De Gaulle de Gabriel Le Bomin

Avril 1940, alors que Charles de Gaulle (Lambert Wilson) profite d’une moment d’intimité au lit avec sa femme Yvonne (Isabelle Carré), la France vit une drôle de guerre. Quelques mois plus tard, De Gaulle est sur le front, remportant selon lui des batailles décisives ce qui n’impressionne guère ses supérieurs bien trop occupés à sonner déjà le glas de la retraite. Appelé au gouvernement par Paul Reynaud (Olivier Gourmet), De Gaulle n’a de cesse de défendre l’idée que la France, avec l’aide de l’Angleterre, peut l’emporter sur l’Allemagne. Il a face à lui le « vainqueur de Verdun », le Maréchal Pétain, qui ne croit plus en la victoire et plaide pour une fin des hostilités. Pour appuyer son opinion et permettre à Reynaud de maintenir la France dans le combat, De Gaulle multiplie les déplacements à Londres pour convaincre Churchill d’aider la France. Mais le temps presse, les chars allemands se rapprochent de Paris et menacent l’optimisme de Reynaud, qui doit en plus lutter contre l’influence grandissante de sa maîtresse Hélène (Philippine Leroy-Beaulieu) favorable à une amnistie totale et sans condition.

« Si l’histoire fait les hommes, des hommes font l’histoire ». Et leur femme visiblement.

Le film de Gabriel Le Bomin s’ouvre sur une scène d’intimité entre De Gaulle et sa femme alors que nous sommes en avril 1940, pleine période de la drôle de guerre. Il se clôt sur les retrouvailles de De Gaulle avec sa famille à Londres en juin 1940, sa femme ayant quitté la France par ses propres moyens et avec leurs trois enfants.
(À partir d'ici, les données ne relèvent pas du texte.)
Gene set: KP-N-YS
Species: Homo sapiens
Database: Harmonizome dataset GDSC Cell Line Gene Expression Profiles
Set type: cell line
Association: gene-cell line associations by differential expression of gene across cell lines
Measurement: gene expression by microarray

High expression (167):
TNMD, EIF3K, DROSHA, ZNF8, NAALAD2, ZNF586, PDCD5, ACTN3, DPF1, DCAKD, CCNJ, UBA2, ZDHHC11, TNNT2, FASTKD3, TIMM50, SPC25, PSMD8, CHEK2, SRP9, DLL3, P2RX3, ZNF146, FBL, ZNF551,
ZNF536, DDX46, PDZRN4, KIF20A, TNNI1, VEGFD, NDRG4, RANBP1, SPDL1, SMC6, TMEFF1, LRRN3, FBXO5, MYH10, CCT5, PRPF31, HTR3A, DACT1, CHRNA1, AURKB, ZSCAN5A, NOL11, SARS2, UQCRFS1, BCCIP,
HAND1, ZNF132, ZNF274, DYNLT1, SNRPD1, PIMREG, PAF1, INTS7, TBCB, SEPHS1, NNAT, ASPM, NIF3L1, SNHG14, CHORDC1, UBE2E3, SMPX, DDX1, ILF2, UBE2M, SIPA1L3, SKP1, LRRC40, DNA2, PXMP2,
ZNF571, HNRNPH3, NDUFC2, TAF1A, GLMN, NEFM, BLMH, HAND2, RFX1, POLR2I, SUMO1, LGI1, DPYSL4, OIP5, ZNF444, ACAT2, FRZB, UBE2N, MAB21L1, TPSG1, MATN3, HNRNPM, ABCC9, YWHAQ, MCM10,
ZNF304, DBH, ERCC8, ANP32E, CHRNA5, SPAG5, APOO, ZNF606, HNRNPA0, CDO1, ZNF124, TAF5, SCHIP1, TMSB15A, CCNB2, DCX, TMEM35A, TPRKB, TP53BP2, CEP72, MTF2, RNF34, TRIP13, GREM2, CDH10,
PHOX2B, ZBTB18, LRRTM2, ST6GALNAC5, NDC80, GJC1, STRAP, ZNF671, HAUS5, SLC38A4, TTTY15, TRIM17, CHRNA3, ELAVL4, GNG3, RCN2, SPTBN4, ZNF211, ZNF345, EXO1, TBCE, HSPA14, SRSF3, RPRM, NEUROD1,
ANKRD53, NHLH2, POLA2, DZIP3, FANCL, HAMP, CNN1, DHX9, NFKBIB, MYL7, EGLN2, ABCC8, SERTAD3, SAR1A, LRP1B, NCAN, ACAA2

Low expression (209):
LPXN, TNIP1, C1RL, CEP164, UBA7, BCKDHA, HNF1B, MAN1B1, SERGEF, GYS1, ACSM3, NAGLU, ABCA7, AKT1, SMPD2, TRIM38, MZF1, POU3F1, REPS2, INO80B, ZDHHC24, PPARA, FOXN2, MON1B, TMEM92,
TBC1D10B, TGDS, MT1M, TAP2, VAC14, PARP12, PTH, BCKDK, MATN1, SLC67A1, HOXA2, PADI4, ARPC4, SH3TC1, MST1L, STYXL1, TRAM1, ZGPAT, SPAG8, MAP2K5, DAZAP2, TAFAZZIN, NABP1, GPR32, RBCK1,
HMGCL, ZNF280A, GPR135, PGPEP1, SLC12A9, TWF2, ENTPD5, HLA-F, VWA1, TOLLIP, NR1H2, FBXO31, PSME1, ATP6V1H, SSX5, TAPBP, KIAA0319L, MAFK, IRF2, UBXN6, ARSA, RNH1, NPHS2, MPL, MT1H,
SH3BP1, APOL6, PCDH11X, GALT, WWP1, APOL2, TPRA1, OR1D2, SLC20A2, DCAF10, ETHE1, PSG3, DSC1, SNTB1, ZNF592, RUNX1, ADRA1D, RELA, EPHB1, NUDT18, CXCR2, LOC257152, CLASRP, TRPC4, SHH,
SCAND2P, OSR2, PPP1R11, GAD1, CNTNAP3B, PMM2, TESK1, MLYCD, COL11A2, IQSEC2, BHLHE41, AP5Z1, PRKD2, ARHGAP45, PSMB8, FBXO22, LRP10, CAMTA2, IFIH1, BTBD8, MAPK3, CBX7, RNF39, PTGDS, MST1,
DHRS12, C2, CYTH2, SLC22A14, PDSS2, PEX16, FASTK, ZNF226, LETM1, POLL, ISG20, RNPEPL1, IKBKB, CTSD, COG7, ERBB4, IRF3, TAF9B, FOSL1, FUT7, TSSC4, KLHDC4, ATF5, MR1, UFM1,
S100A2, ACTR2, MAN2C1, IGFBP6, DDX41, CHCHD7, DDX28, TLN1, LRPAP1, MVP, CTDSP1, TPP1, ANXA11, CEBPB, NOP53, FMNL1, ZNF468, IRF5, NLGN1, PIK3CB, PDE7B, IRAK4, HNRNPUL1, ZNF408, PPA2,
BATF, SQOR, SIRT7, PIP4K2A, RPL10L, BIN3, BCL2L13, ZNF41, SIDT1, CREB3, ELF1, DNAAF1, RASA3, CES2, OPN3, PROCR, TBC1D17, ERF, LCP2, BCAT2, TEKT2, DHX58, SLC37A1, HECTD3, ARFGAP2,
SLC7A11, LONRF3, DDIT4, HDHD3, FAM111A, SDF4, FGR, ERCC2, SLC75A1
# Serotonin Syndrome

Organism: Homo sapiens
Source: Harmonizome dataset CTD Gene-Disease Associations
Set type: disease
Association: gene-disease associations by manual literature curation
Measurement: association by literature curation

Genes (65):
- CYP3A4 (cytochrome P450 family 3 subfamily A member 4)
- CYP2D6 (cytochrome P450 family 2 subfamily D member 6 (gene/pseudogene))
- CYP2C19 (cytochrome P450 family 2 subfamily C member 19)
- SLC22A2 (solute carrier family 22 member 2)
- HTR2C (5-hydroxytryptamine receptor 2C)
- BDNF (brain derived neurotrophic factor)
- SLC6A4 (solute carrier family 6 member 4)
- KCNH2 (potassium voltage-gated channel subfamily H member 2)
- PRL (prolactin)
- DRD2 (dopamine receptor D2)
- FOS (Fos proto-oncogene, AP-1 transcription factor subunit)
- HTR2A (5-hydroxytryptamine receptor 2A)
- FNDC4 (fibronectin type III domain containing 4)
- HTR1A (5-hydroxytryptamine receptor 1A)
- MAPK1 (mitogen-activated protein kinase 1)
- TNF (tumor necrosis factor)
- ABCB1 (ATP binding cassette subfamily B member 1)
- NR0B2 (nuclear receptor subfamily 0 group B member 2)
- CYP2C9 (cytochrome P450 family 2 subfamily C member 9)
- HTR1B (5-hydroxytryptamine receptor 1B)
- MAPK3 (mitogen-activated protein kinase 3)
- CYP3A5 (cytochrome P450 family 3 subfamily A member 5)
- DRD1 (dopamine receptor D1)
- HPN (hepsin)
- SERPINA3 (serpin family A member 3)
- CAT (catalase)
- SLC2A3 (solute carrier family 2 member 3)
- POMC (proopiomelanocortin)
- DBH (dopamine beta-hydroxylase)
- GDPD3 (glycerophosphodiester phosphodiesterase domain containing 3)
- FABP1 (fatty acid binding protein 1)
- CASP3 (caspase 3)
- NUPR1 (nuclear protein 1, transcriptional regulator)
- INHBE (inhibin subunit beta E)
- CYP1A2 (cytochrome P450 family 1 subfamily A member 2)
- TAGLN (transgelin)
- DEPP1 (DEPP autophagy regulator 1)
- WIPI1 (WD repeat domain, phosphoinositide interacting 1)
- CASP7 (caspase 7)
- EGR1 (early growth response 1)
- OPRM1 (opioid receptor mu 1)
- KCNJ5 (potassium inwardly rectifying channel subfamily J member 5)
- MAOA (monoamine oxidase A)
- ARC (activity regulated cytoskeleton associated protein)
- KCNJ3 (potassium inwardly rectifying channel subfamily J member 3)
- HMGCS1 (3-hydroxy-3-methylglutaryl-CoA synthase 1)
- AP1S1 (adaptor related protein complex 1 subunit sigma 1)
- CREB1 (cAMP responsive element binding protein 1)
- NTRK2 (neurotrophic receptor tyrosine kinase 2)
- VEGFA (vascular endothelial growth factor A)
- LSS (lanosterol synthase)
- CDK5 (cyclin dependent kinase 5)
- HTR2B (5-hydroxytryptamine receptor 2B)
- SOD1 (superoxide dismutase 1)
- BAX (BCL2 associated X, apoptosis regulator)
- CPPED1 (calcineurin like phosphoesterase domain containing 1)
- IL6 (interleukin 6)
- HTR7 (5-hydroxytryptamine receptor 7)
- PENK (proenkephalin)
- SLC6A3 (solute carrier family 6 member 3)
- ASNS (asparagine synthetase (glutamine-hydrolyzing))
- CRH (corticotropin releasing hormone)
- BCL2 (BCL2 apoptosis regulator)
- DCAF8 (DDB1 and CUL4 associated factor 8)
- CYP2B6 (cytochrome P450 family 2 subfamily B member 6)

Link: http://ctdbase.org/detail.go?type=disease&acc=MESH:D020230
# zinc ion transmembrane transporter activity

Organism: Rattus norvegicus
Source: Gene Ontology annotations
Aspect: molecular function
Evidence codes: IBA biological aspect of ancestor; IDA direct assay; IEA electronic annotation; IMP mutant phenotype; ISO sequence orthology; ISS sequence or structural similarity; TAS traceable author statement

Enables the transfer of zinc (Zn) ions from one side of a membrane to the other.

Genes annotated directly (16):
- Slc30a5 (solute carrier family 30 member 5): enables, IEA; IBA; ISO
- Slc30a7 (solute carrier family 30 member 7): enables, IEA; ISS; IBA; ISO
- Slc39a13 (solute carrier family 39 member 13): enables, ISS; IBA; ISO
- Slc30a4 (solute carrier family 30 member 4): enables, IDA PMID:9354792; IBA; IEA; ISO
- Slc39a1 (solute carrier family 39 member 1): enables, IEA; ISO
- Slc30a6 (solute carrier family 30 member 6): enables, IEA; ISO
- Slc30a9 (solute carrier family 30 member 9): enables, IEA; ISO
- Slc39a7 (solute carrier family 39 member 7): enables, ISS; IBA; ISO
- Slc39a4l: enables, TAS
- Slc39a8 (solute carrier family 39 member 8): enables, IBA
- Slc30a1 (solute carrier family 30 member 1): enables, IDA PMID:16741752; IDA PMID:7882967; IMP PMID:7882967; IBA
- Slc30a8 (solute carrier family 30 member 8): enables, IMP (part of zinc ion import across plasma membrane) PMID:19479076; IBA; IEA; ISO
- Slc39a9 (solute carrier family 39, member 9): enables, ISS; ISO
- Slc30a2 (solute carrier family 30 member 2): enables, IDA PMID:8617223; TAS; IBA; ISO
- Slc30a10 (solute carrier family 30, member 10): enables, IBA; ISO
- Slc39a10 (solute carrier family 39 member 10): enables, IBA; ISO

Genes annotated directly: enables, ISS; IBA; IEA; ISO (4):
Slc39a6 Slc39a11 Slc39a3 Slc39a4

Genes annotated directly: enables, ISO (4):
- Slc11a2 (solute carrier family 11 member 2)
- Slc39a12 (solute carrier family 39 member 12)
- Trpm3 (transient receptor potential cation channel, subfamily M, member 3)
- Trpm7 (transient receptor potential cation channel, subfamily M, member 7)

Genes annotated directly: enables, IBA; IEA; ISO (4):
- Slc39a14 (solute carrier family 39 member 14)
- Slc39a5 (solute carrier family 39 member 5)
- Slc39a2 (solute carrier family 39 member 2)
- Slc30a3 (solute carrier family 30 member 3)

Shown not to apply (2):
- Slc30a10 : enables, ISO
- Slc11a2 : enables, ISO

Further genes annotated to more specific terms (1):
- Slc11a1 (solute carrier family 11 member 1)

Identifier: GO:0005385
Parent terms: is a transition metal ion transmembrane transporter activity
Child terms with annotated genes: zinc efflux transmembrane transporter activity (2); zinc:bicarbonate symporter activity (1); zinc:proton antiporter activity (8)
Organism: Mus musculus
Source: Enrichr library Allen Brain Atlas
Set type: genes expressed above or below the brain average in a brain structure
Resource: http://www.brain-map.org/

Up-regulated or higher (301):
Abca9, Abhd12b, Acaa2, Acadsb, Ace, Actl9, Adamts19, Adarb2, Adcy10, Adgrv1, AIM1, Amn, Ankmy1, Ankrd22, Ap1s3, Aqp1, Arhgap24, Arhgap6, Arhgef26, Aspa, Atad5, Bach2, Batf3, Bmper, C11ORF94,
C1ORF192, C2ORF40, C6ORF15, C6ORF201, Cabyr, Calml4, Camk1d, Casq1, Ccdc60, Ccdc7a, Cd200r1, Cd82, Cd9, Cdc42ep2, Cdh23, Cecr2, Cel, Cetn1, Cfap251, Cftr, Chrm5, Chrnb3, Cldnd2, Clic4, Col22a1,
Cpa3, Creb5, Crebzf, Crls1, Csrp1, Ctps1, Ctrc, Cyp11a1, DAZ2, Ddah1, Ddc, Dpt, Drd2, Dsg4, Dytn, Efcab5, Efcab9, Ehf, Eml3, En1, Epo, Ergic2, Ero1b, Esrrg, Extl3,
Ezr, F2r, F5, Fah, Far2, Fem1c, Fgd5, Fgf3, Fhdc1, Fign, Fkbp10, Foxr1, Fpr2, Frmd8, Frmpd2, Gad2, Galnt5, Galnt6, Gbe1, Rgs16, Gjc1, Glrx2, Gpx1, Gsn, Gss,
Gucy2c, Gzma, Has2, Hcrt, Hsf5, Htra4, Hydin, Iah1, Icam4, Igf2, Igfals, Il17re, Il27ra, Il9r, Inpp4b, Iqck, Irag1, Irf6, Isl1, Isl2, Itga1, Itgae, Jag1, Kcnh6, Kcnj13,
Kcns3, KIAA1804, Klhl1, Kprp, Krt16, Krt18, Krt27, Krt31, Lamp2, Lancl3, Lcn8, Lef1, Lix1, LOC101929327, Lrrc23, Lrrc36, Lrrc38, Lrrc3b, Lrrtm1, Lrtm2, Ly96, Lyzl4, Magel2, Magohb, Mcat,
Megf11, Mfrp, Mindy3, Mobp, Nid2, Nox4, Npy2r, Nr2f1, Ntn1, Ntsr1, Nup155, Nup37, Oas2, Odad4, Olig1, Omd, Opalin, Or10v1, Or1j1, Or4k1, Or51b6, Or51f2, Or51i1, Or5a1, Or6a2,
OR7C2, Osr2, Otp, Oxnad1, Oxt, P2rx1, Pax6, Pbxip1, Pcdha1, Pcdhb3, Pde7b, Pgm5, Pheta2, Pitx2, Pkhd1l1, Pkp2, Pla2r1, Plb1, Plch1, Plec, Plekha7, Plekhb1, Plekhg1, Pmch, Pnliprp2,
Pou4f3, Ppard, Prkcd, Prlr, Prrt4, Pstpip2, Ptgds, Ptpn7, Qrfpr, Rab31, Rab37, Rabgap1l, Ramp3, Rasgrp4, Rasl11a, Raver2, Rdh5, Ret, Retreg1, Rgr, Rilp, Rora, Rorb, Rrs1, Samd5,
Sap30bp, Scin, Scube2, Sebox, Sema4d, Sema6a, Serpina7, Sh3bp5, Sh3d19, Shd, Shisal1, Slc12a2, Slc13a3, Slc16a8, Slc18a2, Slc22a15, Slc23a1, Slc44a1, Slc45a1, Slc6a3, Slitrk6, Smad6, Socs6, Sostdc1, Sox10,
Spag16, Spata4, Stard9, Stk24, Surf6, Syce1, Sycp1, Syt6, Syt9, Tab2, Tagap, Tbc1d22a, Tcf7l2, Tcn2, Tdrd3, Terb1, Tfap2e, Th, Themis, Tiprl, Tmbim6, TMEM110-MUSTN1, Tmprss3, Tnnt1, TP63,
Tpd52l1, Tprg1, Trim42, Trit1, Trpv4, Tspan2, Tspan33, Ttr, Ubash3b, Ucn3, UGT1A4, Vangl1, Vash2, Vegfc, Vsig8, Vwde, Wdr5, Wdr86, Wfdc2, Wfdc5, Wnt3a, Wrn, Ydjc, Zfhx3, Zswim1,
Zswim5

Down-regulated or lower (300):
Fut4, Scap, Zfp516, E2f4, Alg14, Rxfp2, C19ORF44, Rpap1, Col27a1, Map2k7, Ccdc15, Ints12, Tm2d2, Kdm6a, Suox, Gcnt2, Specc1l, Tbl1x, Zfp771, Tbx3, Glt1d1, Slc9a9, Adnp, Lemd3, Dpp3,
Zfp652, Zfp628, Emx1, AMELY, Ralgapa2, Bak1, Tarbp2, Scn10a, Pnma5, Cldn9, Bivm, Sprr1a, Socs3, Sftpc, Mbd2, C2ORF42, Ubqln2, Marchf4, Cd80, Bag4, Hipk3, Tmed1, Pcdhb5, Ube2d1, Ros1,
Tpbg, Dnaaf5, Ccdc83, Clec11a, Cspp1, Tsc22d1, Satb2, Tesk1, Rprd1b, Ubash3a, Tlx2, B3gnt7, Boc, Gatad1, Chsy3, Susd2, Mcm7, Ndst3, Map4k5, Yars2, Cxcr2, Erf, Pak4, Dnase1l1, Snrpd3,
Pitpnm3, Scgn, Prg3, Tmem39a, Ss18, Ap1ar, Itfg2, E2f5, Tor2a, Oprd1, Cdx2, Fastkd5, Slc12a3, Susd4, Cyp7a1, Tmem40, Cd274, Prpf18, Cimip2b, Rnf186, Ccdc66, Prdm10, Lat2, Polh, Mcph1,
Hand1, Sowahb, Utp3, Greb1l, Cngb3, Bmal1, Vezf1, Ccl17, Ube2d3, Elf3, Btaf1, Mybpc1, Sh2d1b1, Dkk4, Hunk, Hoxc13, Galnt4, Adam33, ATP5J2-PTCD1, Pgap3, Dach1, Dusp4, Thap1, Ccdc97, Rbbp5,
Bin3, Cog5, Saxo1, Adck5, Gpr75, Setd4, Msl2, Slc12a6, Psmf1, Chek1, Golga7b, Khsrp, Usp53, Lrrc4b, Myc, Sit1, Tcof1, C3ORF58, Tmem44, Rnf19b, Trim10, Dcun1d4, Hebp2, Bcl11a, Glcci1,
Brca2, Trim36, Rcor2, Dnttip2, Penk, Wdr46, KIAA0101, Psen1, Fundc1, Spaca3, Dusp9, Smarca4, Tbc1d30, Ptprh, Aqp2, Atl2, Oxa1l, Tex2, Dcaf8, Lyst, Gata3, Nudt16, Mindy4, Med1, Hoxb2,
Ssbp3, Kdm5c, Kcnh7, Ptk7, Trmt112, Stk40, F2rl2, Usp21, Igf1, Pex11b, Slc5a1, Trim28, Prdm2, Sox5, Prkx, Metap1, Mtus2, Gmpr, Pycr1, Gadd45b, Pak6, Myl4, Cdkn1a, Rtn4ip1, Bcl10,
Ccl11, Lamtor3, Sfrp1, C10ORF71, Nfam1, Bcl2a1a, Iho1, Myb, Patl1, Hax1, Pole4, Rpp30, Nup153, Tada2b, Zbtb24, Padi4, Rhbdl3, AKR1C3, Slc18a3, Rxylt1, Garin5a, Sfrp4, Syn3, Mrps6, Foxf2,
Adra1a, Hlf, Cic, Ca5b, Junb, Kcng1, Scn9a, Tfap2b, Pde3b, Nr2f6, Bmp3, Zfp598, Sh3pxd2a, Hoxc6, Khdrbs2, Pmepa1, Cd72, Gucy2d, Hmbs, Lgr5, Wnt2b, Slc25a14, Clec1a, Folr2, Tulp3,
Il21r, Tyw3, Rock1, Gimap4, Ophn1, Rbm15, Dao, Mbd4, Gpx5, Evx1, Polq, Emilin3, Cnot4, Art5, C17ORF96, Rfx1, Rcan1, Apobr, Asb5, Spmap2, Trim24, Thap2, S100a10, KIAA1462, Helt,
Fcho2, Meox1, Ints7, Irgc, Bsdc1, Pygm, Tnrc18, Ppm1g, Pacsin3, Krt75, Tacr2, Gabpa, Vdr, Med18, Itga2b, Slc61a1, C17ORF75, Tubgcp4, Psmd12, Ccdc28b, Slc5a7, Dip2c, Rpa2, Sgo2a, Utrn

Gene list: prosomere 3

Le film s’intéresse donc davantage à cette famille De Gaulle, un père engagé dans une lutte perdue d’avance et qui doit quitter son pays pour mieux le défendre et une famille qui accepte ses choix et le soutient, au point de partir avec lui à l’étranger. Yvonne est donc l’un des personnages principal du film, elle est celle qui soutient son mari dans son idée de ne pas céder devant l’Allemagne. Une autre femme attire le regard, Hélène de Portes, maîtresse de Paul Reynaud. Elle aussi est une femme d’influence, même si dans son cas, elle pousse Paul Reynaud à l’amnistie.

L’objectif de faire un biopic sur De Gaulle imposait de faire des choix, choisir quel De Gaulle porter à l’écran. Gabriel Le Bomin a choisi de concentrer son film sur l’homme (le mari, le père) au moment où il n’est pas encore De Gaulle, où il n’est qu’un général déchu, exilé et sans soutien.  L’intention est louable, mais elle révèle peut-être à quel point l’homme, sa famille, ses tourments intimes ne sont pas solubles dans la fiction. En regardant le film, il y a quelque chose qui cloche et cela ne vient pas uniquement du jeu des acteurs et de la mise en scène.

Même s’il faut bien le reconnaître, il y a également de gros problèmes dans la mise en fiction. Les acteurs sont engoncés dans leurs rôles respectifs, peu aidés par des dialogues indigents et des scènes improbables, celles notamment dans lesquelles les couples semblent discuter sans urgence de la situation actuelle (on est alors après juin 1940, les Français fuient sur les routes). La palme revient au couple De Gaulle qui ne fait preuve d’aucune authenticité. On voit des acteurs empêtrés dans leur rôle, incapables de trouver le ton juste entre la solennité du personnage qu’ils interprètent et la nécessaire décontraction du jeu.

Les hommes qui ont fait l’histoire ne serait donc rien sans leurs femmes.  De Gaulle comme sujet pour porter à l’écran l’histoire des femmes. Le pari était audacieux. Dommage que le résultat soit aussi fade.